What is expected:
Write down every entry once more, exactly as it reads.

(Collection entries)

- - - - -

Source: Rummagene, which extracts columns of genes from supplementary tables. Genes are given as human symbols even where the study used another organism, and not in the table's order.

Genes (76): SLC25A16, FGD6, FBN2, RRH, DNAH10, USE1, GPSM2, SMYD5, PHOX2A, RBBP8, DNAH8, SECISBP2, PCCA, EPB41L4A, SLC34A3, ADRA2B, TMOD2, STC2, PRUNE2, GALNT10, NF1, PTGR1, SBNO1, IFI44L, SLC9A6, CFAP119, TRPM6, MAP4, CDKN2B, SPNS1, LMTK2, CIDEA, PTK2B, INTS5, TIMM44, HS1BP3, ACTN3, AURKB, GOLGA3, DHRS7C, CPLANE2, NEK1, GPR35, SUPT20H, VCL, CAND2, MYOM1, C10orf53, SCYL1, TUBGCP5, MYOF, ABHD5, CARMIL3, FOXK2, STRN3, SPATA13, SUSD5, NOLC1, ZNF229, ARHGAP22, DNAH11, MNS1, KLHL1, ABCC1, VSIG10L, FNDC1, NDUFAF2, GXYLT2, EIF2AK2, CSMD2, ADAMTS8, KCNA3, CCDC24, TRAK2, SHC3, PLTP
Column: pone.0213387.s003.xlsx-run1_without_covariable-total_control
Caption: Unfiltered pVAAST results.(XLSX)  Click here for additional data file

Genes (49): GOLGA3, NOLC1, GPR35, CDKN2B, SPATA13, USE1, SUPT20H, NF1, CCDC24, SLC9A6, ADRA2B, PTGR1, ABHD5, EPB41L4A, EIF2AK2, CPLANE2, TRAK2, FOXK2, AURKB, ZNF229, SUSD5, MNS1, MYOF, SBNO1, TUBGCP5, PHOX2A, SLC25A16, SECISBP2, TIMM44, ABCC1, GALNT10, KCNA3, PTK2B, CAND2, C10orf53, RRH, DHRS7C, NEK1, SCYL1, CIDEA, STC2, TMOD2, VCL, KLHL1, STRN3, INTS5, PCCA, SMYD5, CFAP119
Column: pone.0213387.s003.xlsx-run2_with_covariable-total_control
Caption: Unfiltered pVAAST results.(XLSX)  Click here for additional data file

Genes (43): CFAP119, TRAK2, SBNO1, CCDC24, TIMM44, PTK2B, MNS1, ABHD5, PHOX2A, AURKB, KCNA3, SUPT20H, GALNT10, ADRA2B, INTS5, CIDEA, CPLANE2, USE1, FOXK2, PTGR1, EIF2AK2, PCCA, EPB41L4A, SPATA13, DHRS7C, SUSD5, SMYD5, C10orf53, GOLGA3, STC2, SLC25A16, GPR35, NEK1, ABCC1, VCL, STRN3, SLC9A6, KLHL1, SECISBP2, CDKN2B, TUBGCP5, NOLC1, TMOD2
Column: pone.0213387.s003.xlsx-run3_VC_only-total_control; pone.0213387.s003.xlsx-run4_without_VC-total_control
Caption: Unfiltered pVAAST results.(XLSX)  Click here for additional data file

Paper: PMC6405192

- - - - -

Output of the exercise:
Source: Rummagene, which extracts columns of genes from supplementary tables. Genes are given as human symbols even where the study used another organism, and not in the table's order.

Genes (76): SLC25A16, FGD6, FBN2, RRH, DNAH10, USE1, GPSM2, SMYD5, PHOX2A, RBBP8, DNAH8, SECISBP2, PCCA, EPB41L4A, SLC34A3, ADRA2B, TMOD2, STC2, PRUNE2, GALNT10, NF1, PTGR1, SBNO1, IFI44L, SLC9A6, CFAP119, TRPM6, MAP4, CDKN2B, SPNS1, LMTK2, CIDEA, PTK2B, INTS5, TIMM44, HS1BP3, ACTN3, AURKB, GOLGA3, DHRS7C, CPLANE2, NEK1, GPR35, SUPT20H, VCL, CAND2, MYOM1, C10orf53, SCYL1, TUBGCP5, MYOF, ABHD5, CARMIL3, FOXK2, STRN3, SPATA13, SUSD5, NOLC1, ZNF229, ARHGAP22, DNAH11, MNS1, KLHL1, ABCC1, VSIG10L, FNDC1, NDUFAF2, GXYLT2, EIF2AK2, CSMD2, ADAMTS8, KCNA3, CCDC24, TRAK2, SHC3, PLTP
Column: pone.0213387.s003.xlsx-run1_without_covariable-total_control
Caption: Unfiltered pVAAST results.(XLSX)  Click here for additional data file

Genes (49): GOLGA3, NOLC1, GPR35, CDKN2B, SPATA13, USE1, SUPT20H, NF1, CCDC24, SLC9A6, ADRA2B, PTGR1, ABHD5, EPB41L4A, EIF2AK2, CPLANE2, TRAK2, FOXK2, AURKB, ZNF229, SUSD5, MNS1, MYOF, SBNO1, TUBGCP5, PHOX2A, SLC25A16, SECISBP2, TIMM44, ABCC1, GALNT10, KCNA3, PTK2B, CAND2, C10orf53, RRH, DHRS7C, NEK1, SCYL1, CIDEA, STC2, TMOD2, VCL, KLHL1, STRN3, INTS5, PCCA, SMYD5, CFAP119
Column: pone.0213387.s003.xlsx-run2_with_covariable-total_control
Caption: Unfiltered pVAAST results.(XLSX)  Click here for additional data file

Genes (43): CFAP119, TRAK2, SBNO1, CCDC24, TIMM44, PTK2B, MNS1, ABHD5, PHOX2A, AURKB, KCNA3, SUPT20H, GALNT10, ADRA2B, INTS5, CIDEA, CPLANE2, USE1, FOXK2, PTGR1, EIF2AK2, PCCA, EPB41L4A, SPATA13, DHRS7C, SUSD5, SMYD5, C10orf53, GOLGA3, STC2, SLC25A16, GPR35, NEK1, ABCC1, VCL, STRN3, SLC9A6, KLHL1, SECISBP2, CDKN2B, TUBGCP5, NOLC1, TMOD2
Column: pone.0213387.s003.xlsx-run3_VC_only-total_control; pone.0213387.s003.xlsx-run4_without_VC-total_control
Caption: Unfiltered pVAAST results.(XLSX)  Click here for additional data file

Paper: PMC6405192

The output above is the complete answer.